I didn’t plan this life. And yet, here I am.

Sometimes life doesn’t ask for permission.

It takes you—quietly, abruptly—into a job, a city, a journey you never imagined for yourself. No roadmap. No warning. Just movement.

If you had asked me 35 years ago where I saw myself, I would have answered without hesitation:

A lawyer. Delhi High Court. Absolutely certain.

Certainty used to come easily to me.

And yet, here I am—18 years into running a restaurant—designing menus, curating plates, and making Instagram reels for food outlets in Amritsar. A life I never envisioned, yet one I somehow built with my own hands.

But sometimes I pause and wonder:

Where did that girl go?

The one who was so sure of herself.

The one who loved art as fiercely as she trusted logic.

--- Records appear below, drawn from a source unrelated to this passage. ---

One subsystem of AGORA2 Bacillus cereus BAG5O 1, a genome-scale metabolic model of Bacillus cereus BAG5O 1, version 2.01: 14 reactions and 27 genes.

reaction | equation | compartment | EC | gene rule | PMID
2-Hydroxy-3-oxoadipate glyoxylate-lyase (carboxylating) | 2-Hydroxy-3-oxoadipate + CO2 ⇌ 2-Oxoglutarate + glyoxylate + H+ | cytosol | - | WP_001059229.1 or IEC_RS20170 | -
glu-L[c]:ferredoxin oxidoreductase (transaminating) | Oxidized ferredoxin + 2 L-glutamate ⇌ 2-Oxoglutarate + Reduced ferredoxin + L-glutamine | cytosol | 1.4.7.1 | 1053188.3.2802_5.peg | -
Glyoxylate Oxidase | glyoxylate + H2O + NAD+ → 2 H+ + NADH + oxalate(2-) | cytosol | - | IEC_RS13175 or IEC_RS01115 or WP_000716471.1 or IEC_RS02620 or WP_000227308.1 or WP_000028366.1 | -
Glyoxylate:NADP+ oxidoreductase (CoA-oxalylating) | CoA + glyoxylate + NADP+ ⇌ NADPH + oxalyl-CoA | cytosol | - | WP_001081119.1 or WP_000840632.1 | -
Glyoxylate synthase, reversible | CoA + H+ + L-malate ⇌ Acetyl-CoA + glyoxylate + H2O | cytosol | 2.3.3.9 | 1053188.3.356_44.peg | -
Glycolate dehydrogenase (NAD) | glyoxylate + H+ + NADH → glycolate + NAD+ | cytosol | 1.1.1.26 | ((IEC_RS20420 or IEC_RS03315) and (IEC_RS20420 or IEC_RS03315)) or (IEC_RS03315 or IEC_RS20420) | -
Glycolaldehyde dehydrogenase | glycolaldehyde + H2O + NAD+ ⇌ glycolate + 2 H+ + NADH | cytosol | 1.2.1.21 | - | -
Glycolate oxidase | glycolate + O2 → glyoxylate + Hydrogen peroxide | cytosol | 1.1.3.15 | WP_000209621.1 or (unknown gene and IEC_RS02675) | -
Glycolate Dehydrogenase (NADP) | glyoxylate + H+ + NADPH → glycolate + NADP+ | cytosol | 1.1.1.79 | (IEC_RS03315 or IEC_RS20420) and (IEC_RS03315 or IEC_RS20420) | -
(R)-3-Hydroxybutanoyl-CoA:NADP+ oxidoreductase | (R)-3-hydroxybutanoyl-CoA(4-) + NADP+ ⇌ Acetoacetyl-CoA + H+ + NADPH | cytosol | - | (WP_000250411.1 or IEC_RS02775) or (WP_000250411.1 or IEC_RS02775) | -
Formate Dehydrogenase | Formate + NAD+ → CO2 + NADH | cytosol | 1.2.1.2 | (IEC_RS13270 or IEC_RS26005) or (IEC_RS26000 or IEC_RS13255) | -
Phosphoglycolate Phosphatase | 2-phosphonatoglycolate(3-) + H2O → glycolate + phosphate | cytosol | 3.1.3.18 | WP_000101563.1 or IEC_RS07110 or WP_001024225.1 or WP_000288768.1 | -
tartronate semialdehyde reductase irreversible | 2-Hydroxy-3-oxopropanoate + H+ + NADH → D-glycerate + NAD+ | cytosol | - | IEC_RS16090 or IEC_RS16090 | -
tartronate semialdehyde reductase, NADP | 2-Hydroxy-3-oxopropanoate + H+ + NADPH ⇌ D-glycerate + NADP+ | cytosol | 1.1.1.60 | IEC_RS16090 or IEC_RS16090 | -

Genes: WP_001059229.1, IEC_RS20170, WP_000250411.1, IEC_RS02775, IEC_RS13270, IEC_RS26005, IEC_RS26000, IEC_RS13255, 1053188.3.2802_5.peg, IEC_RS13175, IEC_RS01115, WP_000716471.1, IEC_RS02620, WP_000227308.1, WP_000028366.1, WP_001081119.1, WP_000840632.1, 1053188.3.356_44.peg, IEC_RS20420, IEC_RS03315, WP_000209621.1, IEC_RS02675, WP_000101563.1, IEC_RS07110, WP_001024225.1, WP_000288768.1, IEC_RS16090

Subsystem: Glyoxylate and dicarboxylate metabolism
A KEGG organism pathway
Organism: Yersinia pestis KIM10+ (biovar Mediaevalis) (Prokaryotes > Bacteria > Enterobacteria > Yersinia)

## Genes
yr001: 16S ribosomal RNA [K01977]
yr005: 16S ribosomal RNA [K01977]
yr008: 16S ribosomal RNA [K01977]
yr011: 16S ribosomal RNA [K01977]
yr014: 16S ribosomal RNA [K01977]
yr020: 16S ribosomal RNA [K01977]
yr024: 16S ribosomal RNA [K01977]
yr002: 23S ribosomal RNA [K01980]
yr006: 23S ribosomal RNA [K01980]
yr009: 23S ribosomal RNA [K01980]
yr012: 23S ribosomal RNA [K01980]
yr015: 23S ribosomal RNA [K01980]
yr019: 23S ribosomal RNA [K01980]
yr023: 23S ribosomal RNA [K01980]
yr003: 5S ribosomal RNA [K01985]
yr004: 5S ribosomal RNA [K01985]
yr007: 5S ribosomal RNA [K01985]
yr010: 5S ribosomal RNA [K01985]
yr013: 5S ribosomal RNA [K01985]
yr016: 5S ribosomal RNA [K01985]
yr018: 5S ribosomal RNA [K01985]
yr022: 5S ribosomal RNA [K01985]
rpsA (y2781): 30S ribosomal subunit protein S1 [K02945]
rpsB (y3137): 30S ribosomal subunit protein S2 [K02967]
rpsC (y3995): 30S ribosomal subunit protein S3 [K02982]
rpsD (y4014): 30S ribosomal subunit protein S4 [K02986]
rpsE (y4007): 30S ribosomal subunit protein S5 [K02988]
rpsF (y0645): 30S ribosomal subunit protein S6 [K02990]
rpsG (y3984): 30S ribosomal subunit protein S7 [K02992]
rpsH (y4003): 30S ribosomal subunit protein S8, and regulator [K02994]
rpsI (y0133): 30S ribosomal subunit protein S9 [K02996]
rpsJ (y3989): 30S ribosomal subunit protein S10 [K02946]
rpsK (y4013): 30S ribosomal subunit protein S11 [K02948]
rpsL (y3983): 30S ribosomal subunit protein S12 [K02950]
rpsM (y4012): 30S ribosomal subunit protein S13 [K02952]
rpsN (y4002): 30S ribosomal subunit protein S14 [K02954]
rpsO (y0691): 30S ribosomal subunit protein S15 [K02956]
rpsP (y0894): 30S ribosomal subunit protein S16 [K02959]
rpsR (y0646): 30S ribosomal subunit protein S18 [K02963]
rpsT (y3702): 30S ribosomal subunit protein S20 [K02968]
rpsU (y3535): 30S ribosomal subunit protein S21 [K02970]
rplA (y0481): 50S ribosomal subunit protein L1 [K02863]
rplB (y3993): 50S ribosomal subunit protein L2 [K02886]
rplC (y3990): 50S ribosomal subunit protein L3 [K02906]
rplD (y3991): 50S ribosomal subunit protein L4 [K02926]
rplE (y4001): 50S ribosomal subunit protein L5 [K02931]
rplF (y4004): 50S ribosomal subunit protein L6 [K02933]
rplI (y0647): 50S ribosomal subunit protein L9 [K02939]
rplJ (y0482): 50S ribosomal subunit protein L10 [K02864]
rplK (y0480): 50S ribosomal subunit protein L11 [K02867]
rplL (y0483): 50S ribosomal subunit protein L7/L12 [K02935]
rplM (y0134): 50S ribosomal subunit protein L13 [K02871]
rplN (y3999): 50S ribosomal subunit protein L14 [K02874]
rplO (y4009): 50S ribosomal subunit protein L15 [K02876]
rplP (y3996): 50S ribosomal subunit protein L16 [K02878]
rplQ (y4016): 50S ribosomal subunit protein L17 [K02879]
rplR (y4006): 50S ribosomal subunit protein L18 [K02881]
rplS (y0897): 50S ribosomal subunit protein L19 [K02884]
rplT (y1905): 50S ribosomal subunit protein L20 [K02887]
rplU (y0672): 50S ribosomal subunit protein L21 [K02888]
rplV (y3994): 50S ribosomal subunit protein L22 [K02890]
rplW (y3992): 50S ribosomal subunit protein L23 [K02892]
rplX (y4000): 50S ribosomal subunit protein L24 [K02895]
rplY (y2920): 50S ribosomal subunit protein L25 [K02897]
rpmA (y0673): 50S ribosomal subunit protein L27 [K02899]
rpmC (y3998): 50S ribosomal subunit protein L29 [K02904]
rpmD (y4008): 50S ribosomal subunit protein L30 [K02907]
rpmE (y0299): 50S ribosomal subunit protein L31 [K02909]
y1048: putative ribosomal protein [K02909]
rpmF (y1753): 50S ribosomal subunit protein L32 [K02911]
rpmG (y0091): 50S ribosomal subunit protein L33 [K02913]
rpmH (y4114): 50S ribosomal subunit protein L34 [K02914]

Name of this pathway: Ribosome - Yersinia pestis KIM10+ (biovar Mediaevalis)
KEGG pathway ypk03010
Class: Genetic Information Processing > Translation
Cholesterol metabolism in Bacillus cereus 172560W
Subsystem of AGORA2 Bacillus cereus 172560W, a genome-scale metabolic model of Bacillus cereus 172560W, version 2.01. It holds 5 reactions and 9 genes.

- Dimethylallyl diphosphate + Isopentenyl diphosphate → Geranyl diphosphate + Diphosphate in the cytosol. Dimethylallyltranstransferase (EC 2.5.1.1), encoded by BCERE0005_RS20050 and unknown genes. Rhea 22411; KEGG R01658; MetaNetX MNXR97512.
- Geranyl diphosphate + Isopentenyl diphosphate → Farnesyl diphosphate + Diphosphate in the cytosol. Geranyltranstransferase (EC 2.5.1.10), encoded by unknown genes and BCERE0005_RS20050) or BCERE0005_RS20050. Rhea 19364; KEGG R02003; MetaNetX MNXR99634.
- Farnesyl diphosphate + Isopentenyl diphosphate → 2-trans,6-trans,10-trans-geranylgeranyl diphosphate(3-) + Diphosphate in the cytosol. Farnesyltranstransferase (EC 2.5.1.29), encoded by (BCERE0005_RS07260 or WP_000776077.1) or BCERE0005_RS07250. MetaNetX MNXR55435.
- Farnesyl diphosphate + Isopentenyl diphosphate → Diphosphate + trans,trans,cis-Geranylgeranyl diphosphate in the cytosol. Farnesyltranstransferase (Trans, Trans, Cis-Geranylgeranyl Diphosphate-Generating) (EC 2.5.1.-), encoded by BCERE0005_RS17895. MetaNetX MNXR99666.
- H+ + NADH + O2 + squalene → (S)-2,3-epoxysqualene + H2O + NAD+ in the cytosol. Squalene epoxidase (nad[c]), encoded by WP_000095661.1 or WP_000746512.1 or WP_001052035.1 or WP_001075739.1. MetaNetX MNXR4898.

Genes: BCERE0005_RS20050, BCERE0005_RS07260, WP_000776077.1, BCERE0005_RS07250, BCERE0005_RS17895, WP_000095661.1, WP_000746512.1, WP_001052035.1, WP_001075739.1
Terpenoid backbone biosynthesis in Salmonella enterica subsp enterica serovar Typhimurium str ST1660 06
Subsystem of AGORA2 Salmonella enterica subsp enterica serovar Typhimurium str ST1660 06, a genome-scale metabolic model of Salmonella enterica subsp enterica serovar Typhimurium str ST1660 06, version 2.01. It holds 19 reactions and 18 genes.

- Glyceraldehyde 3-phosphate + H+ + Pyruvate => CO2 + 1-deoxy-D-xylulose 5-phosphate in the cytosol. 1-deoxy-D-xylulose 5-phosphate synthase (EC 4.1.3.37), encoded by 1141101.3.244.peg.
- 1-deoxy-D-xylulose 5-phosphate + H+ + NADPH <=> 2-C-methyl-D-erythritol 4-phosphate + NADP+ in the cytosol. 1-deoxy-D-xylulose reductoisomerase, reversible (EC 1.1.1.267), encoded by AX02_RS04940 or WP_000811905.1.
- 2-C-methyl-D-erythritol 4-phosphate + CTP + H+ => 4-(cytidine 5-diphospho)-2-C-methyl-D-erythritol + Diphosphate in the cytosol. 2-C-methyl-D-erythritol 4-phosphate cytidylyltransferase (EC 2.7.7.60), encoded by AX02_RS19650 or WP_000741650.1.
- 4-(cytidine 5-diphospho)-2-C-methyl-D-erythritol + ATP => 2-phospho-4-(cytidine 5-diphospho)-2-C-methyl-D-erythritol + ADP + H+ in the cytosol. 4-(cytidine 5-diphospho)-2-C-methyl-D-erythritol kinase (EC 2.7.1.148), encoded by AX02_RS13150.
- 2-phospho-4-(cytidine 5-diphospho)-2-C-methyl-D-erythritol => 2-C-methyl-D-erythritol 2,4-cyclodiphosphate + CMP in the cytosol. 2-C-methyl-D-erythritol 2,4-cyclodiphosphate synthase (EC 4.6.1.12), encoded by WP_001219245.1 or AX02_RS19645.
- 2-C-methyl-D-erythritol 2,4-cyclodiphosphate + NADH => 1-hydroxy-2-methyl-2-(E)-butenyl 4-diphosphate + H2O + NAD+ in the cytosol. 2C-methyl-D-erythritol 2,4 cyclodiphosphate dehydratase (EC 1.17.7.1), encoded by AX02_RS17460.
- 1-hydroxy-2-methyl-2-(E)-butenyl 4-diphosphate + H+ + NADH => Dimethylallyl diphosphate + H2O + NAD+ in the cytosol. 1-hydroxy-2-methyl-2-(E)-butenyl 4-diphosphate reductase (dmpp) (EC 1.17.1.2), encoded by AX02_RS04020 or WP_001166422.1.
- Aspulvinone E + 2 Dimethylallyl diphosphate <=> Aspulvinone H + 2 Diphosphate in the cytosol. Dimethylallyl-diphosphate:aspulvinone-E dimethylallyltransferase, encoded by AX02_RS01850.
- 1-hydroxy-2-methyl-2-(E)-butenyl 4-diphosphate + H+ + NADPH <=> Dimethylallyl diphosphate + H2O + NADP+ in the cytosol. 4-hydroxy-3-methylbut-2-enyl diphosphate reductase (NADP), reversible (EC 1.17.1.2), encoded by WP_001166422.1 or AX02_RS04020.
- Dimethylallyl diphosphate + Leachianone G <=> Diphosphate + Sophoraflavanone G in the cytosol. dimethylallyl-diphosphate:leachianone-G 2-dimethylallyltransferase, encoded by AX02_RS02500.
- Dimethylallyl diphosphate + Naringenin <=> Flavaprenin + Diphosphate in the cytosol. dimethylallyl-diphosphate:naringenin 8-dimethylallyltransferase, encoded by WP_000139639.1 or AX02_RS01100.
- 1-hydroxy-2-methyl-2-(E)-butenyl 4-diphosphate + H+ + NADH => H2O + Isopentenyl diphosphate + NAD+ in the cytosol. 1-hydroxy-2-methyl-2-(E)-butenyl 4-diphosphate reductase (ipdp) (EC 1.17.1.2), encoded by WP_001166422.1 or AX02_RS04020.
- 2-trans,6-trans,10-trans-geranylgeranyl diphosphate(3-) + Isopentenyl diphosphate => all-trans-Pentaprenyl diphosphate + Diphosphate in the cytosol. geranylgeranyltranstransferase (EC 2.5.1.81), encoded by AX02_RS21715 or WP_001047354.1.
- Isopentenyl diphosphate + all-trans-Pentaprenyl diphosphate => all-trans-Hexaprenyl diphosphate + Diphosphate in the cytosol. trans-pentaprenyltranstransferase (EC 2.5.1.90), encoded by AX02_RS21715 or WP_001047354.1.
- all-trans-Hexaprenyl diphosphate + Isopentenyl diphosphate => all-trans-Heptaprenyl diphosphate + Diphosphate in the cytosol. trans-hexaprenyltranstransferase (EC 2.5.1.30), encoded by WP_001047354.1 or AX02_RS21715.
- all-trans-Heptaprenyl diphosphate + Isopentenyl diphosphate => all-trans-Octaprenyl diphosphate + Diphosphate in the cytosol. all-trans-Heptaprenyltransferase (EC 2.5.1.90), encoded by AX02_RS21715 or WP_001047354.1.
- 1-hydroxy-2-methyl-2-(E)-butenyl 4-diphosphate + H+ + NADPH => H2O + Isopentenyl diphosphate + NADP+ in the cytosol. isopentenyl-diphosphateNAD(P)+ oxidoreductase (EC 1.17.1.2), encoded by AX02_RS04020 or WP_001166422.1.
- H2O + O2 + Prenyl-L-cysteine => L-cysteine + Hydrogen peroxide + Prenal in the cytosol. S-prenyl-L-cysteine:oxygen oxidoreductase, encoded by WP_000051472.1.
- 4-hydroxybenzoate + all-trans-Nonaprenyl diphosphate; solanesyl diphosphate <=> Nonaprenyl-4-hydroxybenzoate + Diphosphate in the cytosol. solanesyl-diphosphate:4-hydroxybenzoate nonaprenyltransferase, encoded by AX02_RS01850.

Genes: AX02_RS13150, AX02_RS01850, AX02_RS04020, WP_001166422.1, AX02_RS04940, WP_000811905.1, 1141101.3.244.peg, AX02_RS21715, WP_001047354.1, AX02_RS02500, AX02_RS17460, WP_001219245.1, AX02_RS19645, AX02_RS19650, WP_000741650.1, WP_000139639.1, AX02_RS01100, WP_000051472.1
ammonia assimilation cycle II in Akkermansia muciniphila
Subsystem of YL44 (AGStecher/OMM12-Resource), a genome-scale metabolic model of Akkermansia muciniphila. It holds 4 reactions and 3 genes.

1. glutamine synthetase, putative, EC 6.3.1.2
   NH3 + ATP + Undecaprenyl-diphospho-N-acetylmuramoyl-(N-acetylglucosamine)-L-alanyl-D-glutamyl-L-lysyl-D-alanyl-D-alanine -> Phosphate + H+ + ADP + Undecaprenyl-diphospho-N-acetylmuramoyl-(N-acetylglucosamine)-L-alanyl-D-glutaminyl-L-lysyl-D-alanyl-D-alanine  (cytosol)
   Genes: QQR33398_1 or QQR33403_1

2. glutamine synthetase, putative, EC 6.3.1.2
   NH3 + ATP + Undecaprenyl-diphospho-N-acetylmuramoyl--N-acetylglucosamine-L-ala-D-glu-meso-2-6-diaminopimeloyl-D-ala-D-ala -> Phosphate + H+ + ADP + Undecaprenyl-diphospho-N-acetylmuramoyl-(N-acetylglucosamine)-L-alanyl-D-glutaminyl-meso-2,6-diaminopimeloyl-D-alanyl-D-alanine  (cytosol)
   Genes: QQR33398_1 or QQR33403_1

3. L-Glutamate:ammonia ligase (ADP-forming), EC 6.3.1.2
   NH3 + ATP + L-Glutamate -> Phosphate + H+ + ADP + L-Glutamine  (cytosol)
   Genes: QQR33398_1 or QQR33403_1

4. L-Glutamate:ferredoxin oxidoreductase (transaminating), EC 1.4.7.1
   2 H+ + 2-Oxoglutarate + L-Glutamine + 2 Reducedferredoxin -> 2 L-Glutamate + 2 Oxidizedferredoxin  (cytosol)
   Genes: QQR33399_1

Genes: QQR33398_1, QQR33403_1, QQR33399_1
Pathway: Sulfur relay system - Chlamydia muridarum Nigg3 clone G28.38.1
KEGG pathway cmg04122
Organism: Chlamydia muridarum Nigg3 clone G28.38.1 (Prokaryotes > Bacteria > Chlamydiota > Chlamydia)
Class: Genetic Information Processing > Folding, sorting and degradation

[Genes]
NC81_00495: aminotransferase [K04487; EC 2.8.1.7]
NC81_02680: cysteine desulfurase [K04487; EC 2.8.1.7]
NC81_02830: tRNA 2-thiouridylase [K00566; EC 2.8.1.13]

The one who was unstoppable—ready to fly, unafraid of falling.

In her place, I see a woman who measures her own worth again and again.

A woman who questions herself at every level.

Who wonders if what she does is enough. If she is enough.

And then I remember something God teaches us again and again:

Destiny is like sand held in a tight fist.

No matter how hard you grip it, you never truly know what will spill out when you open your hand.

I’m not writing this to mourn unfinished dreams.

I’m not complaining about where life placed me.

I am deeply grateful—for what life has given me, for what it has taught me, for who it has shaped me into.

But there is one thing I want back.

Not the Delhi life 

Not the titles.

Not the versions of success I once imagined.

I want my self-worth back.

The quiet, unshakeable kind.

The kind that doesn’t depend on roles, outcomes, or applause.

The kind that reminds you that even when the plan changes, you are still enough.

Maybe this is what growth looks like.

Not becoming someone new—but remembering who you were before the world taught you to doubt yourself.

And maybe… that girl was never lost at all.

Maybe she’s just waiting for me to claim her again.